■ Your assignment: The lines from the start of the data through the line with "dnaE (HBA18_03500): DNA" are to be returned verbatim; all later lines are to be omitted.

Stored data:
────────────────────

# Homologous recombination - Salinivibrio costicola
KEGG pathway scot03440
Organism: Salinivibrio costicola (Prokaryotes > Bacteria > other Gammaproteobacteria > Salinivibrio)
Class: Genetic Information Processing > Replication and repair

Genes:
  recJ (HBA18_11345): single-stranded-DNA-specific exonuclease RecJ [K07462; EC 3.1.-.-]
  HBA18_01590: single-stranded DNA-binding protein [K03111]
  recF (HBA18_00015): DNA replication/repair protein RecF [K03629]
  recO (HBA18_02925): DNA repair protein RecO [K03584]
  recR (HBA18_04820): recombination protein RecR [K06187]
  recA (HBA18_03020): recombinase RecA [K03553]
  polA (HBA18_12950): DNA polymerase I [K02335; EC 2.7.7.7]
  ruvA (HBA18_09250): Holliday junction branch migration protein RuvA [K03550]
  ruvB (HBA18_09245): Holliday junction branch migration DNA helicase RuvB [K03551; EC 5.6.2.4]
  ruvC (HBA18_09255): crossover junction endodeoxyribonuclease RuvC [K01159; EC 3.1.21.10]
  recG (HBA18_00590): ATP-dependent DNA helicase RecG [K03655; EC 5.6.2.4]
  recB (HBA18_03230): exodeoxyribonuclease V subunit beta [K03582; EC 3.1.11.5]
  recC (HBA18_03220): exodeoxyribonuclease V subunit gamma [K03583; EC 3.1.11.5]
  recD (HBA18_03235): exodeoxyribonuclease V subunit alpha [K03581; EC 3.1.11.5]
  dnaE (HBA18_03500): DNA polymerase III subunit alpha [K02337; EC 2.7.7.7]
  dnaN (HBA18_00010): DNA polymerase III subunit beta [K02338; EC 2.7.7.7]
  dnaX (HBA18_04810): DNA polymerase III subunit gamma/tau [K02343; EC 2.7.7.7]
  holA (HBA18_03885): DNA polymerase III subunit delta [K02340; EC 2.7.7.7]
  holB (HBA18_08730): DNA polymerase III subunit delta' [K02341; EC 2.7.7.7]
  HBA18_12525: 3'-5' exonuclease [K02342; EC 2.7.7.7]
  dnaQ (HBA18_03645): DNA polymerase III subunit epsilon [K02342; EC 2.7.7.7]
  HBA18_04740: 3'-5' exonuclease [K02342; EC 2.7.7.7]
  HBA18_02175: DNA polymerase III subunit chi [K02339; EC 2.7.7.7]
  HBA18_11075: DNA polymerase III subunit psi [K02344; EC 2.7.7.7]
  priA (HBA18_01000): primosomal protein N' [K04066; EC 5.6.2.4]
  priB (HBA18_12165): primosomal replication protein N [K02686]
  HBA18_04770: prepilin peptidase [K04067]
MapMan bin: Carbohydrate metabolism > sucrose metabolism > biosynthesis > sucrose-phosphate synthase
Species: Elaeis guineensis
Database: MapMan bin assignment (PLAZA 5.0)
Identifier: 3.1.2.7
Parent terms: is a Carbohydrate metabolism > sucrose metabolism > biosynthesis

Genes assigned to this bin (4):
p5.00_sc00005_p0009 p5.00_sc00037_p0055 p5.00_sc00091_p0021 p5.00_sc00125_p0006
A KEGG organism pathway
Organism: Corynebacterium pelargi (Prokaryotes > Bacteria > Actinomycetota > Corynebacterium)

Genes
* polC1 (CPELA_03945): DNA polymerase III PolC-type [K02342; EC 2.7.7.7]
* polC2 (CPELA_06300): DNA polymerase III PolC-type [K02342; EC 2.7.7.7]
* CPELA_06465: DNA polymerase III subunit epsilon [K02342; EC 2.7.7.7]
* CPELA_10430: DNA polymerase III subunit epsilon [K02342; EC 2.7.7.7]
* dnaE1 (CPELA_03895): DNA polymerase III subunit alpha [K02337; EC 2.7.7.7]
* dnaX2 (CPELA_10455): DNA polymerase III subunit tau [K02343; EC 2.7.7.7]
* dnaX1 (CPELA_10135): DNA polymerase III subunit tau [K02341; EC 2.7.7.7]
* CPELA_02870: hypothetical protein [K02340; EC 2.7.7.7]
* dnaN (CPELA_00010): DNA polymerase III subunit beta [K02338; EC 2.7.7.7]
* dnaB (CPELA_10675): Replicative DNA helicase [K02314; EC 5.6.2.3]
* dnaG (CPELA_03190): DNA primase [K02316; EC 2.7.7.101]
* ssb1 (CPELA_02630): Single-stranded DNA-binding protein [K03111]
* ssb2 (CPELA_10690): Single-stranded DNA-binding protein [K03111]
* pspA1 (CPELA_03320): Phosphoserine phosphatase 1 [K22316; EC 3.1.26.4, 3.1.3.73]
* rnhB (CPELA_04185): Ribonuclease HII [K03470; EC 3.1.26.4]
* polA2 (CPELA_06160): DNA polymerase I [K02335; EC 2.7.7.7]
* ligA (CPELA_06460): DNA ligase [K01972; EC 6.5.1.2]

The pathway described above: DNA replication - Corynebacterium pelargi
KEGG pathway cpeg03030
Class: Genetic Information Processing > Replication and repair
Bile acid biosynthesis, cholesterol => cholate/chenodeoxycholate (module M00104, partly present):
1) Cholesterol => 7alpha-Hydroxycholesterol. Cholesterol + Oxygen + [Reduced NADPH---hemoprotein reductase] <=> 7alpha-Hydroxycholesterol + [Oxidized NADPH---hemoprotein reductase] + H2O (R01463, EC 1.14.14.23). Catalysed by cholesterol 7alpha-monooxygenase: CYP7A1 (114600583).
2) 7alpha-Hydroxycholesterol => 7alpha-Hydroxycholest-4-en-3-one. 7alpha-Hydroxycholesterol + NAD+ <=> 7alpha-Hydroxycholest-4-en-3-one + NADH + H+ (R04263, EC 1.1.1.181). Catalysed by cholest-5-ene-3beta,7alpha-diol 3beta-dehydrogenase: HSD3B7 (114582844).
3) 7alpha-Hydroxycholest-4-en-3-one => 4-Cholesten-7alpha,12alpha-diol-3-one. 7alpha-Hydroxycholest-4-en-3-one + [Reduced NADPH---hemoprotein reductase] + Oxygen <=> 4-Cholesten-7alpha,12alpha-diol-3-one + [Oxidized NADPH---hemoprotein reductase] + H2O (R04826, EC 1.14.14.139). Catalysed by sterol 12-alpha-hydroxylase: 114607583, 114607705, 114607796, 114607915.
4) 4-Cholesten-7alpha,12alpha-diol-3-one => 7alpha,12alpha-Dihydroxy-5beta-cholestan-3-one. 7alpha,12alpha-Dihydroxy-5beta-cholestan-3-one + NADP+ <=> 4-Cholesten-7alpha,12alpha-diol-3-one + NADPH + H+ (R04823, EC 1.3.1.3). Catalysed by 3-oxo-5-beta-steroid 4-dehydrogenase: AKR1D1 (114605306).
5) 7alpha,12alpha-Dihydroxy-5beta-cholestan-3-one => 3alpha,7alpha,12alpha-Trihydroxy-5beta-cholestane. Reaction R04824 or R04825. No gene of this genome is placed on this step.
6) 3alpha,7alpha,12alpha-Trihydroxy-5beta-cholestane => 3alpha,7alpha,12alpha,26-Tetrahydroxy-5beta-cholestane. 3alpha,7alpha,12alpha-Trihydroxy-5beta-cholestane + Oxygen + 2 H+ + 2 Reduced adrenal ferredoxin <=> 3alpha,7alpha,12alpha,26-Tetrahydroxy-5beta-cholestane + H2O + 2 Oxidized adrenal ferredoxin (R04807, EC 1.14.15.15). Catalysed by cholestanetriol 26-monooxygenase: CYP27A1 (114603027).
7) 3alpha,7alpha,12alpha,26-Tetrahydroxy-5beta-cholestane <=> 3alpha,7alpha,12alpha-Trihydroxy-5beta-cholestan-26-al (R08759, EC 1.14.15.15). Catalysed by cholestanetriol 26-monooxygenase: CYP27A1.
8) 3alpha,7alpha,12alpha-Trihydroxy-5beta-cholestan-26-al => 3alpha,7alpha,12alpha-Trihydroxy-5beta-cholestanoate. 3alpha,7alpha,12alpha-Trihydroxy-5beta-cholestan-26-al + Oxygen + 2 H+ + 2 Reduced adrenal ferredoxin <=> 3alpha,7alpha,12alpha-Trihydroxy-5beta-cholestanoate + H2O + 2 Oxidized adrenal ferredoxin (R08761, EC 1.14.15.15). Catalysed by cholestanetriol 26-monooxygenase: CYP27A1.
9) 3alpha,7alpha,12alpha-Trihydroxy-5beta-cholestanoate => (25R)-3alpha,7alpha,12alpha-Trihydroxy-5beta-cholestan-26-oyl-CoA. Reaction R08733. No gene of this genome is placed on this step.
10) (25R)-3alpha,7alpha,12alpha-Trihydroxy-5beta-cholestan-26-oyl-CoA <=> (25S)-3alpha,7alpha,12alpha-Trihydroxy-5beta-cholestan-26-oyl-CoA (R08734, EC 5.1.99.4). Catalysed by alpha-methylacyl-CoA racemase: AMACR (114606340).
11) (25S)-3alpha,7alpha,12alpha-Trihydroxy-5beta-cholestan-26-oyl-CoA => (24E)-3alpha,7alpha,12alpha-Trihydroxy-5beta-cholest-24-enoyl-CoA. Reaction R08735 (ACOX2), as in step 1 of module M00862.
12) (24E)-3alpha,7alpha,12alpha-Trihydroxy-5beta-cholest-24-enoyl-CoA => (24R,25R)-3alpha,7alpha,12alpha,24-Tetrahydroxy-5beta-cholestanoyl-CoA. Reaction R04813 (HSD17B4), as in step 2 of module M00862.
13) (24R,25R)-3alpha,7alpha,12alpha,24-Tetrahydroxy-5beta-cholestanoyl-CoA => 3alpha,7alpha,12alpha-Trihydroxy-5beta-24-oxocholestanoyl-CoA. Reaction R04812 (HSD17B4), as in step 3 of module M00862.
14) 3alpha,7alpha,12alpha-Trihydroxy-5beta-24-oxocholestanoyl-CoA => Choloyl-CoA. Reaction R03719 (SCP2), as in step 4 of module M00862.
15) Choloyl-CoA => Cholic acid. Choloyl-CoA + H2O <=> Cholic acid + CoA (R07296, EC 3.1.2.27). Catalysed by bile acid-CoA:amino acid N-acyltransferase: BAAT (114600844); acyl-CoA thioesterase 8: ACOT8 (114599885).
16) From the product of step 2: 7alpha-Hydroxycholest-4-en-3-one => 7alpha-Hydroxy-5beta-cholestan-3-one. 7alpha-Hydroxy-5beta-cholestan-3-one + NADP+ <=> 7alpha-Hydroxycholest-4-en-3-one + NADPH + H+ (R04817, EC 1.3.1.3). Catalysed by 3-oxo-5-beta-steroid 4-dehydrogenase: AKR1D1.
17) 7alpha-Hydroxy-5beta-cholestan-3-one => 3alpha,7alpha-Dihydroxy-5beta-cholestane. Reaction R04818 or R04819. No gene of this genome is placed on this step.
18) 3alpha,7alpha-Dihydroxy-5beta-cholestane => 3alpha,7alpha,26-Trihydroxy-5beta-cholestane. 3alpha,7alpha-Dihydroxy-5beta-cholestane + Oxygen + 2 H+ + 2 Reduced adrenal ferredoxin <=> 3alpha,7alpha,26-Trihydroxy-5beta-cholestane + H2O + 2 Oxidized adrenal ferredoxin (R04806, EC 1.14.15.15). Catalysed by cholestanetriol 26-monooxygenase: CYP27A1.
19) 3alpha,7alpha,26-Trihydroxy-5beta-cholestane <=> 3alpha,7alpha-Dihydroxy-5beta-cholestan-26-al (R08758, EC 1.14.15.15). Catalysed by cholestanetriol 26-monooxygenase: CYP27A1.
20) 3alpha,7alpha-Dihydroxy-5beta-cholestan-26-al => 3alpha,7alpha-Dihydroxy-5beta-cholestanate. 3alpha,7alpha-Dihydroxy-5beta-cholestan-26-al + Oxygen + 2 H+ + 2 Reduced adrenal ferredoxin <=> 3alpha,7alpha-Dihydroxy-5beta-cholestanate + H2O + 2 Oxidized adrenal ferredoxin (R08760, EC 1.14.15.15). Catalysed by cholestanetriol 26-monooxygenase: CYP27A1.
21) 3alpha,7alpha-Dihydroxy-5beta-cholestanate => (25R)-3alpha,7alpha-Dihydroxy-5beta-cholestanoyl-CoA. Reaction R08738. No gene of this genome is placed on this step.
22) (25R)-3alpha,7alpha-Dihydroxy-5beta-cholestanoyl-CoA <=> (25S)-3alpha,7alpha-Dihydroxy-5beta-cholestanoyl-CoA (R08739, EC 5.1.99.4). Catalysed by alpha-methylacyl-CoA racemase: AMACR.
23) (25S)-3alpha,7alpha-Dihydroxy-5beta-cholestanoyl-CoA => (24E)-3alpha,7alpha-Dihydroxy-5beta-cholest-24-enoyl-CoA. Reaction R08740 (ACOX2), as in step 5 of module M00862.
24) (24E)-3alpha,7alpha-Dihydroxy-5beta-cholest-24-enoyl-CoA => (24R,25R)-3alpha,7alpha,24-Trihydroxy-5beta-cholestanoyl-CoA. Reaction R04809 (HSD17B4), as in step 6 of module M00862.
25) (24R,25R)-3alpha,7alpha,24-Trihydroxy-5beta-cholestanoyl-CoA => 3alpha,7alpha-Dihydroxy-5beta-24-oxocholestanoyl-CoA. Reaction R04810 (HSD17B4), as in step 7 of module M00862.
26) 3alpha,7alpha-Dihydroxy-5beta-24-oxocholestanoyl-CoA => Chenodeoxycholoyl-CoA. Reaction R04811 (SCP2), as in step 8 of module M00862.
27) Chenodeoxycholoyl-CoA => Chenodeoxycholate. Chenodeoxycholate + CoA <=> Chenodeoxycholoyl-CoA + H2O (R03974, EC 3.1.2.27). Catalysed by bile acid-CoA:amino acid N-acyltransferase: BAAT; acyl-CoA thioesterase 8: ACOT8.
A KEGG organism pathway
Organism: Corynebacterium uberis (Prokaryotes > Bacteria > Actinomycetota > Corynebacterium)
Only part of this genome's gene assignments is listed here.

Reactions:
  Dolichyl phosphate D-mannose + [Protein]-L-serine <=> Dolichyl phosphate + G13027 (R07620, EC 2.4.1.109). Catalysed by dolichyl-phosphate-mannose-protein mannosyltransferase: LH390_03405.

Name of this pathway: Other types of O-glycan biosynthesis - Corynebacterium uberis
KEGG pathway cuw00514
Class: Metabolism > Glycan biosynthesis and metabolism

O-linked glycosylation is the attachment of monosaccharides to the hydroxyl groups of amino acids, mostly serine and threonine, and is found in eukaryotes, archaea and bacteria. O-glycans exhibit diverse types of modifications where the innermost monosaccharide is N-acetylgalactosamine (map00512), mannose in mammals (map00515), and others (this map) including N-acetylglucosamine, fucose, glucose, galactose, mannose in yeast and arabinose in plants.
Organism: Pseudomonas fluorescens SBW25
Source: PFLU216595Cyc 22.5 (computationally predicted pathway/genome database)

Reactions in order:
1. L-aspartate + IMP + GTP => 2 H+ + adenylo-succinate + phosphate + GDP (EC 6.3.4.4)
   enzyme: adenylosuccinate synthetase, encoded by PFLU_RS02595
2. adenylo-succinate => fumarate + AMP (EC 4.3.2.2)
   enzyme: adenylosuccinate lyase, encoded by PFLU_RS18590
3. ATP + AMP => 2 ADP (EC 2.7.4.3)
   enzyme: adenylate kinase, encoded by PFLU_RS06135
4. ADP [in] + phosphate [in] + 4 H+ [out] <=> ATP [in] + H2O [in] + 3 H+ [in] (EC 3.6.3.14)
   enzyme: ATP synthase epsilon chain, encoded by PFLU_RS30115
   enzyme: ATP synthase subunit beta, encoded by atpD (PFLU_RS30120)
   enzyme: ATP synthase subunit gamma, encoded by PFLU_RS30125
   enzyme: ATP synthase subunit delta, encoded by PFLU_RS30135
   enzyme: F0F1 ATP synthase subunit B, encoded by PFLU_RS30140
   enzyme: ATP synthase subunit A, encoded by PFLU_RS30150
   enzyme: ATP synthase subunit alpha, encoded by atpA (PFLU_RS30130)
   enzyme: ATP synthase subunit C, encoded by PFLU_RS30145
   enzyme: F0F1 ATP synthase subunit I, encoded by PFLU_RS30155
   enzyme: flagellum-specific ATP synthase FliI, encoded by fliI (PFLU_RS21760)
5. ADP + a reduced thioredoxin => dADP + an oxidized thioredoxin + H2O (EC 1.17.4.1)
   enzyme: ribonucleoside-diphosphate reductase subunit alpha, encoded by PFLU_RS23155
   enzyme: ribonucleotide-diphosphate reductase subunit beta, encoded by PFLU_RS13580, PFLU_RS23365
6. dADP + ATP => dATP + ADP (EC 2.7.4.6)
   enzyme: nucleoside-diphosphate kinase, encoded by PFLU_RS24820

Genes (17): PFLU_RS02595, PFLU_RS18590, PFLU_RS06135, PFLU_RS30115, atpD, PFLU_RS30125, PFLU_RS30135, PFLU_RS30140, PFLU_RS30150, atpA, PFLU_RS30145, PFLU_RS30155, fliI, PFLU_RS23155, PFLU_RS13580, PFLU_RS23365, PFLU_RS24820

Pathway name: superpathway of adenosine nucleotides de novo biosynthesis I

Identifier: PWY-7229
Pathway class: Purine Nucleotide De Novo Biosynthesis
Sub-pathways: adenosine deoxyribonucleotides de novo biosynthesis; adenosine ribonucleotides de novo biosynthesis
Linked pathways: L-aspartate -> L-aspartate biosynthesis; IMP -> Inosine-5'-phosphate Biosynthesis
Evidence: computational
Chromatin organisation > DNA methylation > RNA-independent DNA methylation > BAH-PHD-CPL chromatin silencing regulator complex > regulatory component (AIPP2)
Oryza sativa Japonica Group, MapMan bin assignment (MapMan store resource 541)

Identifier: 12.5.2.7.2
Parent terms: is a Chromatin organisation > DNA methylation > RNA-independent DNA methylation > BAH-PHD-CPL chromatin silencing regulator complex

Genes assigned to this bin (3):
- LOC4352121 (ASI1-immunoprecipitated protein 2)
- LOC4350304 (ASI1-immunoprecipitated protein 2)
- LOC4349466 (ASI1-immunoprecipitated protein 2)
A KEGG organism pathway
Organism: Achromobacter veterisilvae (Prokaryotes > Bacteria > Betaproteobacteria > Achromobacter)
Only part of this genome's gene assignments is listed here.

Reactions:
* L-Tyrosine => L-Tyrosyl-tRNA(Tyr). ATP + L-Tyrosine + tRNA(Tyr) <=> AMP + Diphosphate + L-Tyrosyl-tRNA(Tyr) (R02918, EC 6.1.1.1). Catalysed by tyrosyl-tRNA synthetase: tyrS (WHX56_08215).
* L-Alanine => L-Alanyl-tRNA. ATP + L-Alanine + tRNA(Ala) <=> AMP + Diphosphate + L-Alanyl-tRNA (R03038, EC 6.1.1.7). Catalysed by alanyl-tRNA synthetase: alaS (WHX56_15025).
* L-Arginine => L-Arginyl-tRNA(Arg). ATP + L-Arginine + tRNA(Arg) <=> AMP + Diphosphate + L-Arginyl-tRNA(Arg) (R03646, EC 6.1.1.19). Catalysed by arginyl-tRNA synthetase: argS (WHX56_05420).
* L-Asparaginyl-tRNA(Asn) => L-Aspartyl-tRNA(Asn). L-Asparaginyl-tRNA(Asn) + L-Glutamate + Orthophosphate + ADP <=> L-Aspartyl-tRNA(Asn) + L-Glutamine + ATP + H2O (R04212, EC 6.3.5.6). Catalysed by aspartyl-tRNA(Asn)/glutamyl-tRNA(Gln) amidotransferase subunit A: gatA (WHX56_03115), WHX56_07595, WHX56_20580; aspartyl-tRNA(Asn)/glutamyl-tRNA(Gln) amidotransferase subunit B: gatB (WHX56_03120); aspartyl-tRNA(Asn)/glutamyl-tRNA(Gln) amidotransferase subunit C: gatC (WHX56_03110).
* L-Cysteine => L-Cysteinyl-tRNA(Cys). ATP + L-Cysteine + tRNA(Cys) <=> AMP + Diphosphate + L-Cysteinyl-tRNA(Cys) (R03650, EC 6.1.1.16). Catalysed by cysteinyl-tRNA synthetase: cysS (WHX56_25585).
* Glutaminyl-tRNA => L-Glutamyl-tRNA(Gln). Glutaminyl-tRNA + L-Glutamate + Orthophosphate + ADP <=> L-Glutamyl-tRNA(Gln) + L-Glutamine + ATP + H2O (R03905, EC 6.3.5.7). Catalysed by aspartyl-tRNA(Asn)/glutamyl-tRNA(Gln) amidotransferase subunit A: gatA, WHX56_07595, WHX56_20580; aspartyl-tRNA(Asn)/glutamyl-tRNA(Gln) amidotransferase subunit B: gatB; aspartyl-tRNA(Asn)/glutamyl-tRNA(Gln) amidotransferase subunit C: gatC.
* Glycine => Glycyl-tRNA(Gly). ATP + Glycine + tRNA(Gly) <=> AMP + Diphosphate + Glycyl-tRNA(Gly) (R03654, EC 6.1.1.14). Catalysed by glycyl-tRNA synthetase alpha chain: glyQ (WHX56_09460); glycyl-tRNA synthetase beta chain: glyS (WHX56_09455).
* L-Histidine => L-Histidyl-tRNA(His). ATP + L-Histidine + tRNA(His) <=> AMP + Diphosphate + L-Histidyl-tRNA(His) (R03655, EC 6.1.1.21). Catalysed by histidyl-tRNA synthetase: hisS (WHX56_15105).
* L-Isoleucine => L-Isoleucyl-tRNA(Ile). ATP + L-Isoleucine + tRNA(Ile) <=> AMP + Diphosphate + L-Isoleucyl-tRNA(Ile) (R03656, EC 6.1.1.5). Catalysed by isoleucyl-tRNA synthetase: ileS (WHX56_23345).
* L-Leucine => L-Leucyl-tRNA. ATP + L-Leucine + tRNA(Leu) <=> AMP + Diphosphate + L-Leucyl-tRNA (R03657, EC 6.1.1.4). Catalysed by leucyl-tRNA synthetase: leuS (WHX56_26790).
* L-Lysine => L-Lysyl-tRNA. ATP + L-Lysine + tRNA(Lys) <=> AMP + Diphosphate + L-Lysyl-tRNA (R03658, EC 6.1.1.6). Catalysed by lysyl-tRNA synthetase, class II: lysS (WHX56_22935).
* L-Methionine => L-Methionyl-tRNA. ATP + L-Methionine + tRNA(Met) <=> AMP + Diphosphate + L-Methionyl-tRNA (R03659, EC 6.1.1.10). Catalysed by methionyl-tRNA synthetase: metG (WHX56_00140).
* L-Phenylalanine => L-Phenylalanyl-tRNA(Phe). ATP + L-Phenylalanine + tRNA(Phe) <=> AMP + Diphosphate + L-Phenylalanyl-tRNA(Phe) (R03660, EC 6.1.1.20). Catalysed by phenylalanyl-tRNA synthetase alpha chain: pheS (WHX56_15700); phenylalanyl-tRNA synthetase beta chain: pheT (WHX56_15705).
* L-Serine => L-Seryl-tRNA(Ser). ATP + L-Serine + tRNA(Ser) <=> AMP + Diphosphate + L-Seryl-tRNA(Ser) (R03662, EC 6.1.1.11). Catalysed by seryl-tRNA synthetase: serS (WHX56_10525).
* L-Threonine => L-Threonyl-tRNA(Thr). ATP + L-Threonine + tRNA(Thr) <=> AMP + Diphosphate + L-Threonyl-tRNA(Thr) (R03663, EC 6.1.1.3). Catalysed by threonyl-tRNA synthetase: thrS (WHX56_15620).
* L-Aspartate => L-Aspartyl-tRNA(Asp). tRNA(Asp) + L-Aspartate + ATP <=> L-Aspartyl-tRNA(Asp) + Diphosphate + AMP (R05577, EC 6.1.1.12). Catalysed by aspartyl-tRNA synthetase: aspS (WHX56_03925).
* L-Glutamate => L-Glutamyl-tRNA(Glu). tRNA(Glu) + L-Glutamate + ATP <=> L-Glutamyl-tRNA(Glu) + Diphosphate + AMP (R05578, EC 6.1.1.17). Catalysed by glutamyl-tRNA synthetase: gltX (WHX56_08105).
* L-Serine => L-Seryl-tRNA(Sec). ATP + L-Serine + tRNA(Sec) <=> AMP + Diphosphate + L-Seryl-tRNA(Sec) (R08218, EC 6.1.1.11). Catalysed by seryl-tRNA synthetase: serS.
* L-Seryl-tRNA(Sec) => L-Selenocysteinyl-tRNA(Sec). L-Seryl-tRNA(Sec) + Selenophosphoric acid <=> L-Selenocysteinyl-tRNA(Sec) + Orthophosphate (R08219, EC 2.9.1.1). Catalysed by L-seryl-tRNA(Ser) seleniumtransferase: selA (WHX56_06575).

Other genes on the map:
* WHX56_25540: tRNA-Arg [K14219]
* WHX56_05590: tRNA-Asn [K14220]
* WHX56_13170: tRNA-Asn [K14220]
* WHX56_08930: tRNA-Ile [K14227]
* WHX56_06585: tRNA-Sec [K14238]

This pathway is Aminoacyl-tRNA biosynthesis - Achromobacter veterisilvae.
KEGG pathway avh00970
Class: Genetic Information Processing > Translation
Pias4
Organism: Mus musculus (translated from human by orthology)
Modification: sumoylation
Protein name: E3 SUMO-protein ligase PIAS4

Substrates and sites (the sources may list a subunit or partner of the modifying enzyme):
1. Nr4a2: Lys577 [HPRD; PMID 14559918]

────────────────────

■ Task output:
# Homologous recombination - Salinivibrio costicola
KEGG pathway scot03440
Organism: Salinivibrio costicola (Prokaryotes > Bacteria > other Gammaproteobacteria > Salinivibrio)
Class: Genetic Information Processing > Replication and repair

Genes:
  recJ (HBA18_11345): single-stranded-DNA-specific exonuclease RecJ [K07462; EC 3.1.-.-]
  HBA18_01590: single-stranded DNA-binding protein [K03111]
  recF (HBA18_00015): DNA replication/repair protein RecF [K03629]
  recO (HBA18_02925): DNA repair protein RecO [K03584]
  recR (HBA18_04820): recombination protein RecR [K06187]
  recA (HBA18_03020): recombinase RecA [K03553]
  polA (HBA18_12950): DNA polymerase I [K02335; EC 2.7.7.7]
  ruvA (HBA18_09250): Holliday junction branch migration protein RuvA [K03550]
  ruvB (HBA18_09245): Holliday junction branch migration DNA helicase RuvB [K03551; EC 5.6.2.4]
  ruvC (HBA18_09255): crossover junction endodeoxyribonuclease RuvC [K01159; EC 3.1.21.10]
  recG (HBA18_00590): ATP-dependent DNA helicase RecG [K03655; EC 5.6.2.4]
  recB (HBA18_03230): exodeoxyribonuclease V subunit beta [K03582; EC 3.1.11.5]
  recC (HBA18_03220): exodeoxyribonuclease V subunit gamma [K03583; EC 3.1.11.5]
  recD (HBA18_03235): exodeoxyribonuclease V subunit alpha [K03581; EC 3.1.11.5]
  dnaE (HBA18_03500): DNA polymerase III subunit alpha [K02337; EC 2.7.7.7]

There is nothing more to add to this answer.